Once the line with "- VAB3 (ATPase, V1" is found in the entries below, repeat it and each following line exactly, up to and including the line with "ABCA4 (OMIM 604116) -> Cone-Rod Dystrophy 3". Add no other lines.

▬▬▬▬▬▬▬▬▬▬

Pathway: mitochondrial fatty acid beta-oxidation of saturated fatty acids
Species: Rattus norvegicus
Database: Reactome, Enrichment Map gene sets
Identifier: R-RNO-77286.1
Note: members projected from human orthologs

Genes (9):
Acadl, Acadm, Acads, Acadvl, Echs1, Hadh, Hadha, Hadhb, Mecr
Gene list: glutamate homeostasis
Species: Danio rerio
Database: FishEnrichr library Phenotype GeneRIF
Set type: genes linked to the term through PubMed papers that mention both

Genes (9):
nsfa, atp7a, slc1a2b, sod1, hcrt, sp1, entpd1, panx1a, gnrh3
# PMC4929757-12864 2016 2831 MOESM3 ESM.xlsx-SP1 Subset F0 02 C5-Alternate Codon SP1

Organism: Homo sapiens
Source: Enrichr library Rummagene transcription factors
Set type: gene sets mined from supplementary tables of open-access papers
Resource: https://rummagene.com/

Genes (20):
GLYAT, TAT, AGT, GCA, GGTLC3, GGT3P, MPG, GGT2P, GGTLC2, GLS, SERPINA1, GGT1, DOCK11, ITGA2B, GGTLC1, CAT, AGA, FLVCR2, GUCY2C, GCG

Study: PMC4929757
# vacuolar acidification

Organism: Arabidopsis thaliana
Source: Gene Ontology annotations
Aspect: biological process
Evidence codes: IBA biological aspect of ancestor; IMP mutant phenotype

Any process that reduces the pH of the vacuole, corresponding to an increase in hydrogen ion concentration.

Genes annotated directly (1):
- AHA10 (autoinhibited H[+]-ATPase isoform 10): acts upstream of or within, IMP PMID:15695592

Genes annotated directly: involved in, IBA (10):
- AT1G20770 (coiled-coil protein)
- AT3G28710 (ATPase, V0/A0 complex, subunit C/D)
- AT3G28715 (ATPase, V0/A0 complex, subunit C/D)
- AT3G58730 (vacuolar ATP synthase subunit D (VATD) / V-ATPase D subunit / vacuolar proton pump D subunit (VATPD))
- VAB1 (ATPase, V1 complex, subunit B protein)
- VAB2 (ATPase, V1 complex, subunit B protein)
- VAB3 (ATPase, V1 complex, subunit B protein)
- VHA-A1 (vacuolar proton ATPase A1)
- VHA-A2 (vacuolar proton ATPase A2)
- VHA-A3 (vacuolar proton ATPase A3)

Further genes annotated to more specific terms (1):
- AT3G42050 (vacuolar ATP synthase subunit H family protein)

Identifier: GO:0007035
Parent terms: is a intracellular pH reduction
Child terms with annotated genes: lysosomal lumen acidification (1)
Curated gene-disease associations, Comparative Toxicogenomics Database
Organism: Homo sapiens
Each line gives the genes, then the name.

CFH (OMIM 609814) -> Complement Factor H Deficiency
CFI (OMIM 610984) -> Complement Factor I Deficiency
C5 (OMIM 609536) -> Complement component 5 deficiency
GUCA1A (OMIM 602093) -> Cone Dystrophy 3
PDE6C (OMIM 613093) -> Cone Dystrophy 4
SEMA4A (OMIM 610283) -> Cone-Rod Dystrophy 10
RAX2 (OMIM 610381) -> Cone-Rod Dystrophy 11
PROM1 (OMIM 612657) -> Cone-Rod Dystrophy 12
RPGRIP1 (OMIM 608194) -> Cone-Rod Dystrophy 13
ABCA4 (OMIM 604116) -> Cone-Rod Dystrophy 3
PITPNM3 (OMIM 600977) -> Cone-Rod Dystrophy 5
CACNA1F (OMIM 300476) -> Cone-Rod Dystrophy, X-Linked, 3
DNAJC21 (OMIM 617052); ERCC6L2 (OMIM 615715); SRP72 (OMIM 614675) -> Congenital Bone Marrow Failure Syndromes
CTDP1 (PMID 16194727) -> Congenital Cataracts, Facial Dysmorphism, And Neuropathy
MOGS (OMIM 606056) -> Congenital Disorder Of Glycosylation, Type IIB
SLC35A1 (OMIM 603585) -> Congenital Disorder Of Glycosylation, Type IIF
COG8 (OMIM 611182) -> Congenital Disorder Of Glycosylation, Type IIH
DOLK (OMIM 610768) -> Congenital Disorder Of Glycosylation, Type Im
RFT1 (OMIM 612015) -> Congenital Disorder Of Glycosylation, Type In
DPM3 (OMIM 612937) -> Congenital Disorder of Glycosylation, Type Io
NSDHL (PMID 25526675) -> Congenital Hemidysplasia with Ichthyosiform Erythroderma and Limb Defects
ABCC8 (PMID 10334322, 15579781); GCK (PMID 15277402); KCNJ11 (PMID 15579781) -> Congenital Hyperinsulinism
PIK3CA (OMIM 612918) -> Congenital Lipomatous Overgrowth, Vascular Malformations, and Epidermal Nevi
PRKRA (PMID 25554729) -> Congenital Microtia
CYP11B1 (OMIM 202010) -> Congenital adrenal hyperplasia due to 11-Beta-hydroxylase deficiency
CYP21A2 (OMIM 201910) -> Congenital adrenal hyperplasia due to 21 hydroxylase deficiency
MPL (OMIM 604498) -> Congenital amegakaryocytic thrombocytopenia
TF (PMID 11110675, 12111369) -> Congenital atransferrinemia
ADGRG2 (OMIM 300985); CFTR (PMID 10875853, 11119745) -> Congenital bilateral aplasia of vas deferens
SLC26A3 (OMIM 214700) -> Congenital chloride diarrhea
FBN2 (OMIM 121050) -> Congenital contractural arachnodactyly
PMM2 (PMID 21539312) -> Congenital disorder of glycosylation type 1A
MPI (OMIM 602579) -> Congenital disorder of glycosylation type 1B
ALG6 (OMIM 603147) -> Congenital disorder of glycosylation type 1C
ALG3 (OMIM 601110) -> Congenital disorder of glycosylation type 1D
DPM1 (OMIM 608799) -> Congenital disorder of glycosylation type 1E
MPDU1 (OMIM 609180) -> Congenital disorder of glycosylation type 1F
ALG12 (OMIM 607143) -> Congenital disorder of glycosylation type 1G
ALG8 (OMIM 608104) -> Congenital disorder of glycosylation type 1H
DPAGT1 (OMIM 608093) -> Congenital disorder of glycosylation type 1J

▬▬▬▬▬▬▬▬▬▬

* OUTPUT BELOW
- VAB3 (ATPase, V1 complex, subunit B protein)
- VHA-A1 (vacuolar proton ATPase A1)
- VHA-A2 (vacuolar proton ATPase A2)
- VHA-A3 (vacuolar proton ATPase A3)

Further genes annotated to more specific terms (1):
- AT3G42050 (vacuolar ATP synthase subunit H family protein)

Identifier: GO:0007035
Parent terms: is a intracellular pH reduction
Child terms with annotated genes: lysosomal lumen acidification (1)
Curated gene-disease associations, Comparative Toxicogenomics Database
Organism: Homo sapiens
Each line gives the genes, then the name.

CFH (OMIM 609814) -> Complement Factor H Deficiency
CFI (OMIM 610984) -> Complement Factor I Deficiency
C5 (OMIM 609536) -> Complement component 5 deficiency
GUCA1A (OMIM 602093) -> Cone Dystrophy 3
PDE6C (OMIM 613093) -> Cone Dystrophy 4
SEMA4A (OMIM 610283) -> Cone-Rod Dystrophy 10
RAX2 (OMIM 610381) -> Cone-Rod Dystrophy 11
PROM1 (OMIM 612657) -> Cone-Rod Dystrophy 12
RPGRIP1 (OMIM 608194) -> Cone-Rod Dystrophy 13
ABCA4 (OMIM 604116) -> Cone-Rod Dystrophy 3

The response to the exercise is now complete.